As Organizers are Sentenced in New Jersey,
Friends of Animals Speaks Out for New Vision

DARIEN, Conn., 13 Sept. 2006 -- Three animal-welfare organizers received prison sentences this week, with three more people to be sentenced shortly, in a case involving Internet publicizing of a campaign against an animal testing firm, its employees, and others thought to have some connection with the firm -- including, at times, their families.

The organizers of Stop Huntingdon Animal Cruelty USA face years in jail over multiple charges, including interstate stalking; conspiracy to violate the Animal Enterprise Protection Act in order to put Huntingdon Life Sciences out of business, terrorize its employees and harass and intimidate related companies and their employees; and conspiracy to use a telecommunications device to abuse, threaten and harass.

"The case is a product of the converging of the 'war on terrorism' with the Internet age and the interest of companies in managing activists," said Lee Hall, legal director for Friends of Animals.

Hall authored the new book Capers in the Churchyard: Animal Rights Advocacy in the Age of Terror, which discusses impatience and anger and their roles in slowing social change, and presents a radically distinct vision.
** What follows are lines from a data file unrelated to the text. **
Transport in Muricauda lutaonensis CC HSB 11
Subsystem of EMBL GEMs Muricauda lutaonensis CC HSB 11, a genome-scale metabolic model of Muricauda lutaonensis CC HSB 11. It holds 46 reactions and 29 genes.
The model file names no subsystems; reactions are grouped by the subsystem or pathway that their identifiers have in BiGG, VMH, KEGG or MetaCyc.

1. L arabinitol transport via passive diffusion (ABTt_1)
   L Arabinitol [extracellular space] <-> L Arabinitol [cytosol]

2. Adenosine transport in via proton symport (ADNt2)
   Adenosine [extracellular space] + H+ [extracellular space] -> Adenosine [cytosol] + H+ [cytosol]
   Genes: WP_045802258.1

3. L-arabinose transport via proton symport (ARBt2r)
   L-Arabinose [extracellular space] + H+ [extracellular space] <-> L-Arabinose [cytosol] + H+ [cytosol]
   Genes: WP_045802120.1

4. Calcium efflux  via ABC system (CA2abc1), EC 3.6.3, 3.6.3.8
   ATP [cytosol] + Calcium [cytosol] + H2O [cytosol] -> ADP [cytosol] + H+ [cytosol] + Phosphate [cytosol] + Calcium [extracellular space]
   Genes: WP_045801012.1

5. Cadmium transport out via ABC system (CD2abc1), EC 3.6.3.46
   ATP [cytosol] + Cadmium [cytosol] + H2O [cytosol] -> ADP [cytosol] + H+ [cytosol] + Phosphate [cytosol] + Cadmium [extracellular space]
   Genes: WP_045802066.1

6. Cadminum transport out via antiport (CD2t4)
   Cadmium [cytosol] + H+ [extracellular space] + Potassium [extracellular space] -> H+ [cytosol] + Potassium [cytosol] + Cadmium [extracellular space]
   Genes: WP_045801659.1

7. Citrate transport in via Ni complex (CITt12)
   Citrate [extracellular space] + H+ [extracellular space] + Nickel [extracellular space] -> Citrate [cytosol] + H+ [cytosol] + Nickel [cytosol]

8. Cobalt (Co+2) transport via diffusion (extracellular to cytoplasm) (COBALTt5)
   Co2+ [cytosol] <-> Co2+ [extracellular space]
   Genes: WP_045802870.1

9. Copper export via ATPase (Cut1), EC 3.6.3.4
   ATP [cytosol] + Cu2+ [cytosol] + H2O [cytosol] -> ADP [cytosol] + H+ [cytosol] + Phosphate [cytosol] + Cu2+ [extracellular space]
   Genes: WP_045802075.1 or WP_045802084.1

10. Cytidine transport in via proton symport (CYTDt2)
   Cytidine [extracellular space] + H+ [extracellular space] -> Cytidine [cytosol] + H+ [cytosol]
   Genes: WP_045802258.1

11. D-alanine transport via proton symport (DALAt2r)
   D-Alanine [extracellular space] + H+ [extracellular space] <-> D-Alanine [cytosol] + H+ [cytosol]
   Genes: WP_045801314.1

12. D-serine transport via proton symport (DSERt2)
   H+ [extracellular space] + D-Serine [extracellular space] <-> H+ [cytosol] + D-Serine [cytosol]
   Genes: WP_045801314.1

13. Iron (II) transport via ABC system (FE2abc)
   ATP [cytosol] + H2O [cytosol] + Fe2+ [extracellular space] -> ADP [cytosol] + Fe2+ [cytosol] + H+ [cytosol] + Phosphate [cytosol]
   Genes: WP_045801313.1 or WP_045801889.1 or WP_045802838.1

14. Iron  III  dicitrate transport via ABC system (FEDCabc)
   ATP [cytosol] + H2O [cytosol] + 2 Citrate [extracellular space] + Fe3+ [extracellular space] -> ADP [cytosol] + 2 Citrate [cytosol] + Fe3+ [cytosol] + H+ [cytosol] + Phosphate [cytosol]
   Genes: WP_045800931.1

15. D-fructose transport in via proton symport (periplasm) (FRUt3)
   D-Fructose [periplasm] + H+ [periplasm] -> D-Fructose [cytosol] + H+ [cytosol]
   Genes: WP_045802120.1

16. D galactose transport in via proton symport (GALt2)
   D-Galactose [extracellular space] + H+ [extracellular space] -> D-Galactose [cytosol] + H+ [cytosol]
   Genes: WP_045802120.1

17. Galactitol transport via PEP:Pyr PTS (GALTpts)
   Phosphoenolpyruvate [cytosol] + Galactitol [extracellular space] -> Galactitol 1-phosphate [cytosol] + Pyruvate [cytosol]

18. D-gluconate transport via proton symport, reversible (GLCNt2r)
   D-Gluconate [extracellular space] + H+ [extracellular space] <-> D-Gluconate [cytosol] + H+ [cytosol]
   Genes: WP_045803069.1

19. L-glutamate transport via ABC system (GLUabc), EC 3.6.3.21
   ATP [cytosol] + H2O [cytosol] + L-Glutamate [extracellular space] -> ADP [cytosol] + L-Glutamate [cytosol] + H+ [cytosol] + Phosphate [cytosol]
   Genes: WP_045801237.1 and WP_045802964.1

20. L glutamate transport via proton symport  reversible (GLUt2r)
   L-Glutamate [extracellular space] + H+ [extracellular space] <-> L-Glutamate [cytosol] + H+ [cytosol]
   Genes: WP_045802948.1

21. Glucan transport via ATP transporter (GLUCAN2abc)
   ATP [cytosol] + H2O [cytosol] + Beta-1,3/1,4-glucan (Barley, n=6, Glc beta1->3,4 Glc) [extracellular space] -> ADP [cytosol] + H+ [cytosol] + Phosphate [cytosol] + Beta-1,3/1,4-glucan (Barley, n=6, Glc beta1->3,4 Glc) [cytosol]

22. Glucan transport via ATP transporter (GLUCANabc)
   ATP [cytosol] + H2O [cytosol] + Beta-1,3/1,4-glucan (Barley, n=4, Glc beta1->3,4 Glc) [extracellular space] -> ADP [cytosol] + H+ [cytosol] + Phosphate [cytosol] + Beta-1,3/1,4-glucan (Barley, n=4, Glc beta1->3,4 Glc) [cytosol]

23. Na+/glutamate symport (GLUt4)
   L-Glutamate [extracellular space] + Sodium [extracellular space] -> L-Glutamate [cytosol] + Sodium [cytosol]
   Genes: WP_045802948.1

24. Glycerol transport via uniport (facilitated diffusion) (GLYCt1)
   Glycerol [extracellular space] -> Glycerol [cytosol]
   Genes: WP_045801408.1

25. Hexadecanoate transport via proton symport (HDCAt2pp)
   H+ [periplasm] + Hexadecanoate (n-C16:0) [periplasm] -> H+ [cytosol] + Hexadecanoate (n-C16:0) [cytosol]
   Genes: WP_045800572.1

26. L isoleucine reversible transport via proton symport (ILEt2r)
   H+ [extracellular space] + L-Isoleucine [extracellular space] <-> H+ [cytosol] + L-Isoleucine [cytosol]
   Genes: WP_045801771.1

27. Inositol transport in via proton symport (INSTt2)
   H+ [extracellular space] + Myo-Inositol [extracellular space] <-> H+ [cytosol] + Myo-Inositol [cytosol]

28. Potassium transport via uniport (facilitated diffusion) (Kt1)
   Potassium [extracellular space] -> Potassium [cytosol]
   Genes: WP_045803083.1

29. L leucine reversible transport via proton symport (LEUt2r)
   H+ [extracellular space] + L-Leucine [extracellular space] <-> H+ [cytosol] + L-Leucine [cytosol]
   Genes: WP_045801771.1

30. L lysine transport out via proton antiport reversible (LYSt3r)
   L-Lysine [cytosol] + H+ [extracellular space] -> H+ [cytosol] + L-Lysine [extracellular space]
   Genes: WP_045800932.1

31. Malate HNa lactate antiporter (MALt10)
   L-Lactate [cytosol] + Sodium [cytosol] + 2 H+ [extracellular space] + L-Malate [extracellular space] -> 2 H+ [cytosol] + L-Malate [cytosol] + L-Lactate [extracellular space] + Sodium [extracellular space]
   Genes: WP_045803017.1

32. Maltose transport via ABC system (MALTabc), EC 3.6.3.19
   ATP [cytosol] + H2O [cytosol] + Maltose [extracellular space] -> ADP [cytosol] + H+ [cytosol] + Maltose [cytosol] + Phosphate [cytosol]

33. Magnesium transport in/out via permease (no H+) (MGt5)
   Magnesium [extracellular space] -> Magnesium [cytosol]
   Genes: WP_045801965.1 or WP_045802870.1

34. Manganese transport in via proton symport (MNt2)
   H+ [extracellular space] + Mn2+ [extracellular space] -> H+ [cytosol] + Mn2+ [cytosol]
   Genes: WP_045803001.1

35. Ammonia ireversible transport (periplasm) (NH4tpp_1)
   H+ [periplasm] + Ammonium [periplasm] -> H+ [cytosol] + Ammonium [cytosol]
   Genes: WP_045800976.1

36. O-antigen unit (O5) translocase (OAO5t3pp)
   H+ [periplasm] + Undecaprenyl diphosphate galactose-rhamnose-mannose-abequose-acetyl [cytosol] -> H+ [cytosol] + Undecaprenyl diphosphate galactose-rhamnose-mannose-abequose-acetyl [periplasm]

37. O-antigen unit (O5) translocase (OAO5t3ex)
   Undecaprenyl diphosphate galactose-rhamnose-mannose-abequose-acetyl [periplasm] -> Undecaprenyl diphosphate galactose-rhamnose-mannose-abequose-acetyl [extracellular space]

38. Phosphate transport in/out via three Na+ symporter (PIt7)
   3 Sodium [extracellular space] + Phosphate [extracellular space] -> 3 Sodium [cytosol] + Phosphate [cytosol]
   Genes: WP_045802351.1

39. Sulfate transport in via proton symport (SO4t2)
   H+ [extracellular space] + Sulfate [extracellular space] -> H+ [cytosol] + Sulfate [cytosol]
   Genes: WP_045801560.1 or WP_045801897.1

40. Sulfur diffusion (St)
   Sulfur [extracellular space] <-> Sulfur [cytosol]
   Genes: spontaneous

41. Thymidine transport in via proton symport (THMDt2)
   H+ [extracellular space] + Thymidine [extracellular space] -> H+ [cytosol] + Thymidine [cytosol]
   Genes: WP_045802258.1

42. Trehalose  transport via ABC system (TREabc)
   ATP [cytosol] + H2O [cytosol] + Trehalose [extracellular space] -> ADP [cytosol] + H+ [cytosol] + Phosphate [cytosol] + Trehalose [cytosol]

43. Urate permease (URATEt_1)
   H+ [extracellular space] + Urate [extracellular space] <-> H+ [cytosol] + Urate [cytosol]

44. L valine reversible transport via proton symport (VALt2r)
   H+ [extracellular space] + L-Valine [extracellular space] <-> H+ [cytosol] + L-Valine [cytosol]
   Genes: WP_045801771.1

45. D-xylose transport in via proton symport (XYLt2)
   H+ [extracellular space] + D-Xylose [extracellular space] -> H+ [cytosol] + D-Xylose [cytosol]
   Genes: WP_045802120.1

46. Zinc transport out via antiport (ZN2t4)
   Zinc [cytosol] + H+ [extracellular space] + Potassium [extracellular space] -> H+ [cytosol] + Potassium [cytosol] + Zinc [extracellular space]
   Genes: WP_045801659.1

"Many valuable critiques have emerged about the government’s willingness to single out 'animal enterprises' for special protection," said Hall, "and about the stifling of dissent. Less has been said about a positive vision for real change."

"When principled activism changes to personal odium, wherever there exists even the appearance of condoning violence against persons, valuable activism is at risk, because industry and government will dismiss important ethical messages by pointing to the tactics of a few. And that is when, most ironically, organizers against animal testing themselves may become test subjects of the legal system."

Hall added, "And whenever activism drops its educational focus and descends into a mire of personal threats, activism loses the empathy that motivates animal rights in the first place."

While the broader progressive community hesitates to support organizers perceived as unpredictably dangerous, laws protecting companies have grown steadily stricter in the U.S., and in Britain, where the Stop Huntingdon Animal Cruelty campaign began. Simultaneously, our traditional protections for dissent are being eroded.

The members and supporters of Friends of Animals, an international animal-advocacy group founded in 1957, oppose research and testing on any subject lacking the capacity to give meaningful consent, including nonhuman subjects.